- Bacillus cytotoxicus (strain DSM 22905 / CIP 110041 / 391-98 / NVH 391-98): pgi, Glucose-6-phosphate isomerase (A7GUA6; by sequence model)
- Bacillus licheniformis (strain ATCC 14580 / DSM 13 / JCM 2505 / CCUG 7422 / NBRC 12200 / NCIMB 9375 / NCTC 10341 / NRRL NRS-1264 / Gibson 46): pgi, Glucose-6-phosphate isomerase (Q65FL6; by sequence model)
- Bacillus mycoides (strain KBAB4) (Bacillus weihenstephanensis): pgi, Glucose-6-phosphate isomerase (A9VMW5; by sequence model)
- Bacillus pumilus (strain SAFR-032): pgi, Glucose-6-phosphate isomerase (A8FGU0; by sequence model)
- Bacillus subtilis (strain 168): pgi, Glucose-6-phosphate isomerase (P80860; by sequence model)
- Bacillus thuringiensis (strain Al Hakam): pgi, Glucose-6-phosphate isomerase (A0RK94; by sequence model)
- Bacillus thuringiensis subsp. konkukian (strain 97-27): pgi, Glucose-6-phosphate isomerase (Q6HC08; by sequence model)
- Bacillus velezensis (strain DSM 23117 / BGSC 10A6 / LMG 26770 / FZB42) (Bacillus amyloliquefaciens subsp. plantarum): pgi, Glucose-6-phosphate isomerase (A7Z848; by sequence model)
- Bacteroides fragilis (strain ATCC 25285 / DSM 2151 / CCUG 4856 / JCM 11019 / LMG 10263 / NCTC 9343 / Onslow / VPI 2553 / EN-2): pgi, Glucose-6-phosphate isomerase (Q5L9E3; by sequence model)
- Bacteroides fragilis (strain YCH46): pgi, Glucose-6-phosphate isomerase (Q64PM7; by sequence model)
- Bacteroides thetaiotaomicron (strain ATCC 29148 / DSM 2079 / JCM 5827 / CCUG 10774 / NCTC 10582 / VPI-5482 / E50): pgi, Glucose-6-phosphate isomerase (Q8A5W2; by sequence model)
- Bartonella bacilliformis (strain ATCC 35685 / KC583 / Herrer 020/F12,63): pgi, Glucose-6-phosphate isomerase (A1URM5; by sequence model)
- Bartonella henselae (strain ATCC 49882 / DSM 28221 / CCUG 30454 / Houston 1) (Rochalimaea henselae): pgi, Glucose-6-phosphate isomerase (Q8L1Z9; by sequence model)
- Bartonella quintana (strain Toulouse) (Rochalimaea quintana): pgi, Glucose-6-phosphate isomerase (Q6G0T9; by sequence model)
- Baumannia cicadellinicola subsp. Homalodisca coagulata: pgi, Glucose-6-phosphate isomerase (Q1LU73; by sequence model)
- Beijerinckia indica subsp. indica (strain ATCC 9039 / DSM 1715 / NCIMB 8712): pgi, Glucose-6-phosphate isomerase (B2IJT2; by sequence model)
- Bifidobacterium longum (strain NCC 2705): pgi, Glucose-6-phosphate isomerase (Q8G7I6; by sequence model)
- Blochmanniella floridana: pgi, Glucose-6-phosphate isomerase (Q7VRI4; by sequence model)
- Blochmanniella pennsylvanica (strain BPEN): pgi, Glucose-6-phosphate isomerase (Q491V0; by sequence model)
- Bordetella avium (strain 197N): pgi, Glucose-6-phosphate isomerase (Q2KYE9; by sequence model)
- Bordetella bronchiseptica (strain ATCC BAA-588 / NCTC 13252 / RB50) (Alcaligenes bronchisepticus): pgi, Glucose-6-phosphate isomerase (Q7WP01; by sequence model)
- Bordetella parapertussis (strain 12822 / ATCC BAA-587 / NCTC 13253): pgi, Glucose-6-phosphate isomerase (Q7W197; by sequence model)
- Bordetella pertussis (strain Tohama I / ATCC BAA-589 / NCTC 13251): pgi, Glucose-6-phosphate isomerase (Q7VUF4; by sequence model)
- Bordetella petrii (strain ATCC BAA-461 / DSM 12804 / CCUG 43448 / CIP 107267 / Se-1111R): pgi, Glucose-6-phosphate isomerase (A9I734; by sequence model)
- Borrelia garinii subsp. bavariensis (strain ATCC BAA-2496 / DSM 23469 / PBi) (Borreliella bavariensis): pgi, Glucose-6-phosphate isomerase (Q660E3; by sequence model)
- Borreliella afzelii (strain PKo) (Borrelia afzelii): pgi, Glucose-6-phosphate isomerase (Q0SMC6; by sequence model)
- Borreliella burgdorferi (strain ATCC 35210 / DSM 4680 / CIP 102532 / B31) (Borrelia burgdorferi): pgi, Glucose-6-phosphate isomerase (O51672; by sequence model)
- Borreliella burgdorferi (strain ZS7) (Borrelia burgdorferi): pgi, Glucose-6-phosphate isomerase (B7J0H6; by sequence model)
- Bos taurus (Bovine): GPI, Glucose-6-phosphate isomerase (Q3ZBD7; physiological direction left-to-right and right-to-left; by similarity)
- Brucella abortus (strain 2308): pgi, Glucose-6-phosphate isomerase (Q2YPF3; by sequence model)
- Brucella abortus (strain S19): pgi, Glucose-6-phosphate isomerase (B2S928; by sequence model)
- Brucella abortus biovar 1 (strain 9-941): pgi, Glucose-6-phosphate isomerase (Q57F73; by sequence model)
- Brucella anthropi (strain ATCC 49188 / DSM 6882 / CCUG 24695 / JCM 21032 / LMG 3331 / NBRC 15819 / NCTC 12168 / Alc 37) (Ochrobactrum anthropi): pgi, Glucose-6-phosphate isomerase (A6WVU6; by sequence model)
- Brucella canis (strain ATCC 23365 / NCTC 10854 / RM-666): pgi, Glucose-6-phosphate isomerase (A9M7X1; by sequence model)
- Brucella melitensis biotype 1 (strain ATCC 23456 / CCUG 17765 / NCTC 10094 / 16M): pgi, Glucose-6-phosphate isomerase (Q8YF86; by sequence model)
- Brucella melitensis biotype 2 (strain ATCC 23457): pgi, Glucose-6-phosphate isomerase (C0RH03; by sequence model)
- Brucella ovis (strain ATCC 25840 / 63/290 / NCTC 10512): pgi, Glucose-6-phosphate isomerase (A5VNM7; by sequence model)
- Brucella suis (strain ATCC 23445 / NCTC 10510): pgi, Glucose-6-phosphate isomerase (B0CJR3; by sequence model)
- Brucella suis biovar 1 (strain 1330): pgi, Glucose-6-phosphate isomerase (Q8G2N3; by sequence model)
- Buchnera aphidicola subsp. Acyrthosiphon pisum (strain 5A): pgi, Glucose-6-phosphate isomerase (B8D8D7; by sequence model)
- Buchnera aphidicola subsp. Acyrthosiphon pisum (strain APS) (Acyrthosiphon pisum symbiotic bacterium): pgi, Glucose-6-phosphate isomerase (P57636; by sequence model)
- Buchnera aphidicola subsp. Acyrthosiphon pisum (strain Tuc7): pgi, Glucose-6-phosphate isomerase (B8D894; by sequence model)
- Buchnera aphidicola subsp. Baizongia pistaciae (strain Bp): pgi, Glucose-6-phosphate isomerase (Q89A35; by sequence model)
- Buchnera aphidicola subsp. Cinara cedri (strain Cc): pgi, Glucose-6-phosphate isomerase (Q056X6; by sequence model)
- Buchnera aphidicola subsp. Schizaphis graminum (strain Sg): pgi, Glucose-6-phosphate isomerase (Q8K910; by sequence model)
- Burkholderia ambifaria (strain MC40-6): pgi, Glucose-6-phosphate isomerase (B1YRY9; by sequence model)
- Burkholderia cenocepacia (strain ATCC BAA-245 / DSM 16553 / LMG 16656 / NCTC 13227 / J2315 / CF5610) (Burkholderia cepacia (strain J2315)): pgi, Glucose-6-phosphate isomerase (B4EBL7; by sequence model)
- Burkholderia lata (strain ATCC 17760 / DSM 23089 / LMG 22485 / NCIMB 9086 / R18194 / 383): pgi, Glucose-6-phosphate isomerase (Q39FF4; by sequence model)
- Burkholderia mallei (strain ATCC 23344): pgi, Glucose-6-phosphate isomerase (Q62JL8; by sequence model)
- Burkholderia mallei (strain NCTC 10229): pgi, Glucose-6-phosphate isomerase (A2SBH6; by sequence model)
- Burkholderia mallei (strain NCTC 10247): pgi, Glucose-6-phosphate isomerase (A3MKI3; by sequence model)
- Burkholderia mallei (strain SAVP1): pgi, Glucose-6-phosphate isomerase (A1V4V8; by sequence model)
- Burkholderia multivorans (strain ATCC 17616 / 249): pgi, Glucose-6-phosphate isomerase (A9AJR8; by sequence model)
- Burkholderia orbicola (strain AU 1054): pgi, Glucose-6-phosphate isomerase (Q1BH79; by sequence model)
- Burkholderia orbicola (strain MC0-3): pgi, Glucose-6-phosphate isomerase (B1JTU4; by sequence model)
- Burkholderia pseudomallei (strain 1106a): pgi, Glucose-6-phosphate isomerase (A3NW90; by sequence model)
- Burkholderia pseudomallei (strain 1710b): pgi, Glucose-6-phosphate isomerase (Q3JRE2; by sequence model)
- Burkholderia pseudomallei (strain 668): pgi, Glucose-6-phosphate isomerase (A3NAH2; by sequence model)
- Burkholderia pseudomallei (strain K96243): pgi, Glucose-6-phosphate isomerase (Q63V31; by sequence model)
- Burkholderia thailandensis (strain ATCC 700388 / DSM 13276 / CCUG 48851 / CIP 106301 / E264): pgi, Glucose-6-phosphate isomerase (Q2SWP6; by sequence model)
- Calanus finmarchicus (Calanus tonsus): PGI, Glucose-6-phosphate isomerase (P46479; by sequence model)
- Caldanaerobacter subterraneus subsp. tengcongensis (strain DSM 15242 / JCM 11007 / NBRC 100824 / MB4) (Thermoanaerobacter tengcongensis): pgi, Glucose-6-phosphate isomerase (Q8R924; by sequence model)
- Caldicellulosiruptor bescii (strain ATCC BAA-1888 / DSM 6725 / KCTC 15123 / Z-1320) (Anaerocellum thermophilum): Athe_0619, Bifunctional phosphoglucose/phosphomannose isomerase (Q44407; by similarity)
- Campylobacter jejuni subsp. doylei (strain ATCC BAA-1458 / RM4099 / 269.97): pgi, Glucose-6-phosphate isomerase (A7H491; by sequence model)
- Campylobacter jejuni subsp. jejuni serotype O:2 (strain ATCC 700819 / NCTC 11168): pgi, Glucose-6-phosphate isomerase (Q9PMD4; by sequence model)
• • • •
• [Task prompt]:
Each line above that contains the word "suis" should be returned.

• [Response]:
- Brucella suis (strain ATCC 23445 / NCTC 10510): pgi, Glucose-6-phosphate isomerase (B0CJR3; by sequence model)
- Brucella suis biovar 1 (strain 1330): pgi, Glucose-6-phosphate isomerase (Q8G2N3; by sequence model)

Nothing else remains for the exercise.